IN RE: NICHOLAS B. SOUTTER

S.J.C. Order of Term Suspension (one year and one day) entered by Justice Spina on October 12, 2001, with an effective date of November 11, 2001. 1

MEMORANDUM AND JUDGMENT

The Board of Bar Overseers filed an Information pursuant to S.J.C. Rule 4:01, § 8 (4), recommending that the respondent, Nicholas B. Soutter, be suspended from the practice of law for one year.

Bar counsel commenced disciplinary proceedings before the board on May 28, 1999. A hearing committee found several violations of the Canons of Professional Responsibility and recommended that the respondent be suspended from the practice of law for two years. Bar counsel and the respondent appealed to the board. After hearing, the board adopted the hearing committee's subsidiary findings, amended the legal conclusions of the hearing committee, and recommended a suspension of one year. Bar counsel seeks an order from the court that the respondent be suspended from the practice of law for two years. The respondent seeks a public reprimand

The findings and conclusions of the board are summarized as follows, by count:

1. Competence and Conflicts of Interest. In early 1979 the respondent was retained to represent Joseph Fitzsimmons in a claim for serious personal injuries that left him permanently disabled at the age of thirty-one (31 ). Although he was fully aware, competent, and lucid after the accident, Joseph was unable to handle his affairs personally or carry out long-term plans, and he was easily frustrated and prone to rage. The respondent settled the claim for $700,000 in August, 1980.

Joseph and his wife, Susan, asked the respondent to advise them in handling the settlement proceeds. He advised them to purchase a larger house for themselves and their four children, and he agreed to manage the investment of the remaining proceeds. He informed them about the asset management fee he customarily charged other clients. They agreed that current income from the investments would be used to pay the family's current expenditures and the principal would be allowed to appreciate over the long term. The respondent assumed responsibility for paying the family's major bills, and he sent monthly checks to Susan for household expenses. Over time, the family's expenses exceeded the income generated by the settlement proceeds. In an effort to make up the shortfall, the respondent made unsuitable and speculative investments. These investments resulted in losses and excessive broker's commissions.

In the spring of 1982, Susan told the respondent that Joseph had become aggressive toward her and their children. The respondent advised the couple to place the settlement assets and their real estate in trust to ensure that the property would be used for the children's benefit. The couple agreed. The respondent established a family trust for the settlement assets and a realty trust for the real estate. The Fitzsimmons's children were beneficiaries of each trust, and the respondent was trustee. The respondent did not advise Susan that he had an obligation of loyalty to Joseph or that she and Joseph might seek the advice of independent counsel. The record does not reflect that he advised Joseph or Susan that his fiduciary duties to the children, as beneficiaries of the trusts, might conflict with his duties to them as the settlors.

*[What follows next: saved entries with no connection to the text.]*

A KEGG organism pathway
Organism: Thauera humireducens SgZ-1 (Prokaryotes > Bacteria > Betaproteobacteria > Thauera)

[Reactions]
Geranylgeranyl diphosphate => Prephytoene diphosphate. 2 Geranylgeranyl diphosphate <=> Diphosphate + Prephytoene diphosphate (R02065, EC 2.5.1.32). Catalysed by 15-cis-phytoene synthase: AC731_005005.
Prephytoene diphosphate => 15-cis-Phytoene. Prephytoene diphosphate <=> Diphosphate + 15-cis-Phytoene (R04218, EC 2.5.1.32). Catalysed by 15-cis-phytoene synthase: AC731_005005.
Prephytoene diphosphate => 15-cis-Phytoene. Prephytoene diphosphate <=> all-trans-Phytoene + Diphosphate (R07270, EC 2.5.1.32). Catalysed by 15-cis-phytoene synthase: AC731_005005.

The pathway described above: Carotenoid biosynthesis - Thauera humireducens SgZ-1
KEGG pathway thu00906
Class: Metabolism > Metabolism of terpenoids and polyketides
PHAs Metabolism in Micromonospora aurantiaca ATCC 27029
Subsystem of EMBL GEMs Micromonospora aurantiaca ATCC 27029, a genome-scale metabolic model of Micromonospora aurantiaca ATCC 27029. It holds 6 reactions and 1 gene.
The model file names no subsystems; reactions are grouped by the subsystem or pathway that their identifiers have in BiGG, VMH, KEGG or MetaCyc.

1. 3 Hydroxyacyl ACPCoA Transacylase
   (R)-3-Hydroxydodecanoyl-[acyl-carrier protein] + Coenzyme A ⇌ Acyl carrier protein + (R)-3-Hydroxydodecanoyl-CoA  (cytosol)

2. 3 Hydroxyacyl ACPCoA Transacylase
   (R)-3-Hydroxytetradecanoyl-[acyl-carrier protein] + Coenzyme A ⇌ Acyl carrier protein + (R)-3-hydroxytetradecanoyl-coa  (cytosol)

3. 3 Hydroxyacyl ACPCoA Transacylase
   (R)-3-Hydroxyoctanoyl-[acyl-carrier protein] + Coenzyme A ⇌ Acyl carrier protein + (R)-Hydroxyoctanoyl-CoA  (cytosol)

4. 3R  3 Hydroxyacyl CoANADP oxidoreductase, EC 1.1.1.36
   3-Oxooctanoyl-CoA + H+ + Nicotinamide adenine dinucleotide phosphate - reduced ⇌ Nicotinamide adenine dinucleotide phosphate + (R)-Hydroxyoctanoyl-CoA  (cytosol)
   Genes: WP_013288301.1

5. 3R  3 Hydroxyacyl CoANADP oxidoreductase, EC 1.1.1.36
   3-Oxotetradecanoyl-CoA + H+ + Nicotinamide adenine dinucleotide phosphate - reduced ⇌ Nicotinamide adenine dinucleotide phosphate + (R)-3-hydroxytetradecanoyl-coa  (cytosol)
   Genes: WP_013288301.1

6. R  Hydroxyacyl CoANADP oxidoreductase
   3-Oxododecanoyl-CoA + H+ + Nicotinamide adenine dinucleotide phosphate - reduced ⇌ Nicotinamide adenine dinucleotide phosphate + (R)-3-Hydroxydodecanoyl-CoA  (cytosol)
   Genes: WP_013288301.1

In June, 1982, Susan again consulted the respondent about Joseph's increasingly aggressive behavior. She decided she wanted a divorce. The respondent agreed "to take care of it." He did not tell her that because her interests and Joseph's now differed, that he could not represent her after representing Joseph, that he could not represent them both, and that they should seek independent counsel. Susan believed he was representing them both, while the respondent, despite suggesting to Joseph that he ask his parents about getting another lawyer, did not advise Joseph that he (the respondent) was not representing him in the divorce. The respondent filed a petition for divorce on Susan 's behalf, prepared financial statements for both parties, and drafted a separation agreement that was incorporated into the divorce judgment in mid 1983. The agreement provided that Joseph receive the income and benefits from his pension and Susan receive all income from the trusts.

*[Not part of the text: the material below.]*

Pool reactions in Homo sapiens (part 2 of 2)
Subsystem of Generic genome-scale metabolic model of Homo sapiens (QuantitativeBiology/ai-hackathon-humangem), a genome-scale metabolic model of Homo sapiens. It holds 48 reactions and 11 genes.

- 0.0005 1-acylglycerol-3P-10,13,16,19-doco + 0.0005 1-acylglycerol-3P-10,13,16-docosa + 0.0005 1-acylglycerol-3P-10-heptade + 0.0005 1-acylglycerol-3P-11,14,17-eico + 0.0005 1-acylglycerol-3P-11,14-eicosa + 0.0005 1-acylglycerol-3P-11-docose + 0.0005 1-acylglycerol-3P-11-eico + 0.0005 1-acylglycerol-3P-12,15,18,21-tetra + 0.0005 1-acylglycerol-3P-13,16,19-doco + 0.0005 1-acylglycerol-3P-13,16-docosa + 0.0005 1-acylglycerol-3P-13-docose + 0.0005 1-acylglycerol-3P-13-eicose + 0.0005 1-acylglycerol-3P-13-octade + 0.0005 1-acylglycerol-3P-15-tetra + 0.0931 1-acylglycerol-3P-4,7,10,13,16,19-doco + 0.0055 1-acylglycerol-3P-4,7,10,13,16-docosa + 0.0286 1-acylglycerol-3P-5,8,11,14,17-eico + 0.0005 1-acylglycerol-3P-5,8,11-eico + 0.0005 1-acylglycerol-3P-5-tetrade + 0.0005 1-acylglycerol-3P-6,9,12,15,18,21-tetra + 0.0005 1-acylglycerol-3P-6,9,12,15,18-tetraco + 0.0025 1-acylglycerol-3P-6,9,12,15-octa + 0.0005 1-acylglycerol-3P-6,9-octa + 0.0329 1-acylglycerol-3P-7,10,13,16,19-docosa + 0.0043 1-acylglycerol-3P-7,10,13,16-docosa + 0.0058 1-acylglycerol-3P-7-hexade + 0.0005 1-acylglycerol-3P-7-octade + 0.0005 1-acylglycerol-3P-7-tetrade + 0.0174 1-acylglycerol-3P-8,11,14,17-eico + 0.0005 1-acylglycerol-3P-8,11-eico + 0.0005 1-acylglycerol-3P-9,12,15,18,21-tetra + 0.0005 1-acylglycerol-3P-9,12,15,18-tetraco + 0.0005 1-acylglycerol-3P-9-eicose + 0.0005 1-acylglycerol-3P-9-heptade + 0.0005 1-acylglycerol-3P-9-octade + 0.0005 1-acylglycerol-3P-9-tetrade + 0.2005 1-acylglycerol-3P-arach + 0.0131 1-acylglycerol-3P-cis-vac + 0.0089 1-acylglycerol-3P-dihomo-gamma + 0.0005 1-acylglycerol-3P-docosa + 0.0005 1-acylglycerol-3P-eico + 0.0011 1-acylglycerol-3P-gamma-lin + 0.0005 1-acylglycerol-3P-heneico + 0.0005 1-acylglycerol-3P-heptade + 0.0005 1-acylglycerol-3P-hexacosa + 0.0005 1-acylglycerol-3P-hexecose + 0.0005 1-acylglycerol-3P-laur + 0.0177 1-acylglycerol-3P-lin + 0.0035 1-acylglycerol-3P-linolen + 0.0055 1-acylglycerol-3P-myrist + 0.0005 1-acylglycerol-3P-nanode + 0.0323 1-acylglycerol-3P-ol + 0.0337 1-acylglycerol-3P-palm + 0.0005 1-acylglycerol-3P-palmn + 0.0005 1-acylglycerol-3P-pentade + 0.4731 1-acylglycerol-3P-stea + 0.0005 1-acylglycerol-3P-tetraco + 0.0005 1-acylglycerol-3P-trico + 0.0005 1-acylglycerol-3P-tridec => 1-acylglycerol-3P-LD-PS pool (liver tissue) in the cytosol. 1-acylglycerol-3P-LD-PS pool (liver tissue) formation, no gene assigned. PMID 16137926.
- 0.0005 1-acylglycerol-3P-10,13,16,19-doco + 0.0005 1-acylglycerol-3P-10,13,16-docosa + 0.0005 1-acylglycerol-3P-10-heptade + 0.0005 1-acylglycerol-3P-11,14,17-eico + 0.0005 1-acylglycerol-3P-11,14-eicosa + 0.0005 1-acylglycerol-3P-11-docose + 0.0005 1-acylglycerol-3P-11-eico + 0.0005 1-acylglycerol-3P-12,15,18,21-tetra + 0.0005 1-acylglycerol-3P-13,16,19-doco + 0.0005 1-acylglycerol-3P-13,16-docosa + 0.0005 1-acylglycerol-3P-13-docose + 0.0005 1-acylglycerol-3P-13-eicose + 0.0005 1-acylglycerol-3P-13-octade + 0.0005 1-acylglycerol-3P-15-tetra + 0.0269 1-acylglycerol-3P-4,7,10,13,16,19-doco + 0.0124 1-acylglycerol-3P-4,7,10,13,16-docosa + 0.0043 1-acylglycerol-3P-5,8,11,14,17-eico + 0.0005 1-acylglycerol-3P-5,8,11-eico + 0.0005 1-acylglycerol-3P-5-tetrade + 0.0005 1-acylglycerol-3P-6,9,12,15,18,21-tetra + 0.0005 1-acylglycerol-3P-6,9,12,15,18-tetraco + 0.0027 1-acylglycerol-3P-6,9,12,15-octa + 0.0005 1-acylglycerol-3P-6,9-octa + 0.0101 1-acylglycerol-3P-7,10,13,16,19-docosa + 0.0031 1-acylglycerol-3P-7,10,13,16-docosa + 0.0053 1-acylglycerol-3P-7-hexade + 0.0005 1-acylglycerol-3P-7-octade + 0.0005 1-acylglycerol-3P-7-tetrade + 0.0179 1-acylglycerol-3P-8,11,14,17-eico + 0.0005 1-acylglycerol-3P-8,11-eico + 0.0005 1-acylglycerol-3P-9,12,15,18,21-tetra + 0.0005 1-acylglycerol-3P-9,12,15,18-tetraco + 0.0005 1-acylglycerol-3P-9-eicose + 0.0005 1-acylglycerol-3P-9-heptade + 0.0005 1-acylglycerol-3P-9-octade + 0.0005 1-acylglycerol-3P-9-tetrade + 0.2118 1-acylglycerol-3P-arach + 0.0266 1-acylglycerol-3P-cis-vac + 0.0228 1-acylglycerol-3P-dihomo-gamma + 0.0005 1-acylglycerol-3P-docosa + 0.0005 1-acylglycerol-3P-eico + 0.0012 1-acylglycerol-3P-gamma-lin + 0.0005 1-acylglycerol-3P-heneico + 0.0005 1-acylglycerol-3P-heptade + 0.0005 1-acylglycerol-3P-hexacosa + 0.0005 1-acylglycerol-3P-hexecose + 0.0005 1-acylglycerol-3P-laur + 0.0678 1-acylglycerol-3P-lin + 0.0019 1-acylglycerol-3P-linolen + 0.0056 1-acylglycerol-3P-myrist + 0.0005 1-acylglycerol-3P-nanode + 0.136 1-acylglycerol-3P-ol + 0.0678 1-acylglycerol-3P-palm + 0.0005 1-acylglycerol-3P-palmn + 0.0005 1-acylglycerol-3P-pentade + 0.3553 1-acylglycerol-3P-stea + 0.0005 1-acylglycerol-3P-tetraco + 0.0005 1-acylglycerol-3P-trico + 0.0005 1-acylglycerol-3P-tridec => 1-acylglycerol-3P-LD-PI pool (liver tissue) in the cytosol. 1-acylglycerol-3P-LD-PI pool (liver tissue) formation, no gene assigned. PMID 16137927.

After the stock market crash in October, 1987, the respondent reported to Susan that the settlement assets held in trust had dwindled to about $30,000. He suggested she get a job and apply for a mortgage. About a year later, with the settlement assets almost gone, Susan applied for a $136,000 home mortgage loan. Because the children were the beneficial owners of the residence, the respondent arranged for her to be appointed, with Joseph's assent, as the children's guardian. After the loan closed, the respondent unilaterally took a modest fee owed him from the proceeds and purchased certificates of deposit with the balance.

In August, 1989, Susan asked the respondent to resign from both trusts. He did so and she accepted appointment as successor trustee. A month later the respondent received a notice of settlement of a securities class action that would benefit the family trust. Without notifying Susan or Joseph, the respondent filled out a statement of claim on behalf of the trust, falsely certified under oath that he was authorized to make the claim, and signed the statement as trustee. He received a $3,600 payment, which he forwarded to Susan upon receipt.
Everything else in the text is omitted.